▶ TASK REQUIREMENTS:
From the line containing "9. RXN-22241" through the last line, print the records exactly and nothing else.

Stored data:
=====

Clostridium leptum DSM 753 (cgj-tang/MAMBO_MCMC_run): Cysteine Metabolism
Organism: [Clostridium] leptum DSM 753
3 reactions and 4 genes.
The model file names no subsystems; reactions are grouped by the subsystem or pathway that their identifiers have in BiGG, VMH, KEGG or MetaCyc.

reaction | equation | compartment | EC | gene rule | PMID
alanyl aminopeptidase (cys-gly) | L-cysteinylglycine + H2O => L-cysteine + Glycine | cytosol | 3.4.11.1 | 0000000.0.peg.2558 [g67] or 0000000.0.peg.808 [g68] | -
3',5'-bisphosphate nucleotidase | H2O + adenosine 3',5'-bismonophosphate(4-) => AMP + phosphate | cytosol | 3.1.3.7 | - | -
cysteine synthase | O-Acetyl-L-serine + Hydrogen sulfide => acetate + L-cysteine + H+ | cytosol | 2.5.1.47 | 428125.8.peg.1166 [g131] or 428125.8.peg.1426 [g132] | -
lipid IVA biosynthesis (P. gingivalis) in an organism or community that the file does not name
Subsystem of bin_007 (David-Lee86/min-com-choc), a genome-scale metabolic model of an organism or community that the file does not name. It holds 9 reactions and 7 genes.

1. RXN-22246
   (3R)-3-hydroxyhexadecanoyl-[acp] + UDP-N-acetyl-α-D-glucosamine -> UDP-3-O-[(3R)-3-hydroxyhexanoyl]-N-acetyl-α-D-glucosamine + a soluble [acyl-carrier protein]  (cytosol)
   Genes: bin_007_contig27_299951_300604_+

2. RXN-22247
   UDP-3-O-[(3R)-3-hydroxyhexanoyl]-N-acetyl-α-D-glucosamine + H2O -> UDP-3-O-[(3R)-3-hydroxy-hexadecanoyl]-α-D-glucosamine + acetate  (cytosol)
   Genes: bin_007_contig6_142997_143917_-

3. RXN-22245
   a (3R)-3-hydroxy-15-methylhexanoyl-[acp] + UDP-3-O-[(3R)-3-hydroxy-hexadecanoyl]-α-D-glucosamine -> UDP-2-N-[(3R)-3-hydroxy-16-methylhexadecanoyl]-3-O-[(3R)-3-hydroxyhexadecanoyl]-α-D-glucosamine + a soluble [acyl-carrier protein] + H+  (cytosol)
   Genes: bin_007_contig27_298330_299349_+

4. RXN-22239
   UDP-2-N-[(3R)-3-hydroxy-16-methylhexadecanoyl]-3-O-[(3R)-3-hydroxyhexadecanoyl]-α-D-glucosamine + H2O -> lipid X (P. gingivalis) + UMP + 2 H+  (cytosol)
   Genes: bin_007_contig26_39290_40018_-

5. RXN-22237
   lipid X (P. gingivalis) + UDP-2-N-[(3R)-3-hydroxy-15-methylhexadecanoyl]-3-O-[(3R)-3-hydroxy-13-methyltetradecanoyl]-α-D-glucosamine -> lipid A disaccharide (P. gingivalis) + UDP + H+  (cytosol)
   Genes: (bin_007_contig27_301464_301994_+) or (bin_007_contig27_300734_301534_+)

6. RXN-22238
   lipid A disaccharide (P. gingivalis) + ATP -> lipid IVA (P. gingivalis) + ADP + H+  (cytosol)
   Genes: bin_007_contig12_14299_15312_+

7. RXN-22244
   UDP-N-acetyl-α-D-glucosamine + a (3R)-3-hydroxy-13-methyltetradecanoyl-[acp] -> UDP-3-O-[(3R)-3-hydroxy-13-methyltetradecanoyl]-N-acetyl-α-D-glucosamine + a soluble [acyl-carrier protein]  (cytosol)
   Genes: bin_007_contig27_299951_300604_+

8. RXN-22242
   UDP-3-O-[(3R)-3-hydroxy-13-methyltetradecanoyl]-N-acetyl-α-D-glucosamine + H2O -> UDP-3-O-[(3R)-3-hydroxy-13-methyltetradecanoyl]-α-D-glucosamine + acetate  (cytosol)
   Genes: bin_007_contig6_142997_143917_-

9. RXN-22241
   a (3R)-3-hydroxy-15-methylhexanoyl-[acp] + UDP-3-O-[(3R)-3-hydroxy-13-methyltetradecanoyl]-α-D-glucosamine -> UDP-2-N-[(3R)-3-hydroxy-15-methylhexadecanoyl]-3-O-[(3R)-3-hydroxy-13-methyltetradecanoyl]-α-D-glucosamine + a soluble [acyl-carrier protein] + H+  (cytosol)
   Genes: bin_007_contig27_298330_299349_+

=====

▶ COMPLETED TASK:
9. RXN-22241
   a (3R)-3-hydroxy-15-methylhexanoyl-[acp] + UDP-3-O-[(3R)-3-hydroxy-13-methyltetradecanoyl]-α-D-glucosamine -> UDP-2-N-[(3R)-3-hydroxy-15-methylhexadecanoyl]-3-O-[(3R)-3-hydroxy-13-methyltetradecanoyl]-α-D-glucosamine + a soluble [acyl-carrier protein] + H+  (cytosol)
   Genes: bin_007_contig27_298330_299349_+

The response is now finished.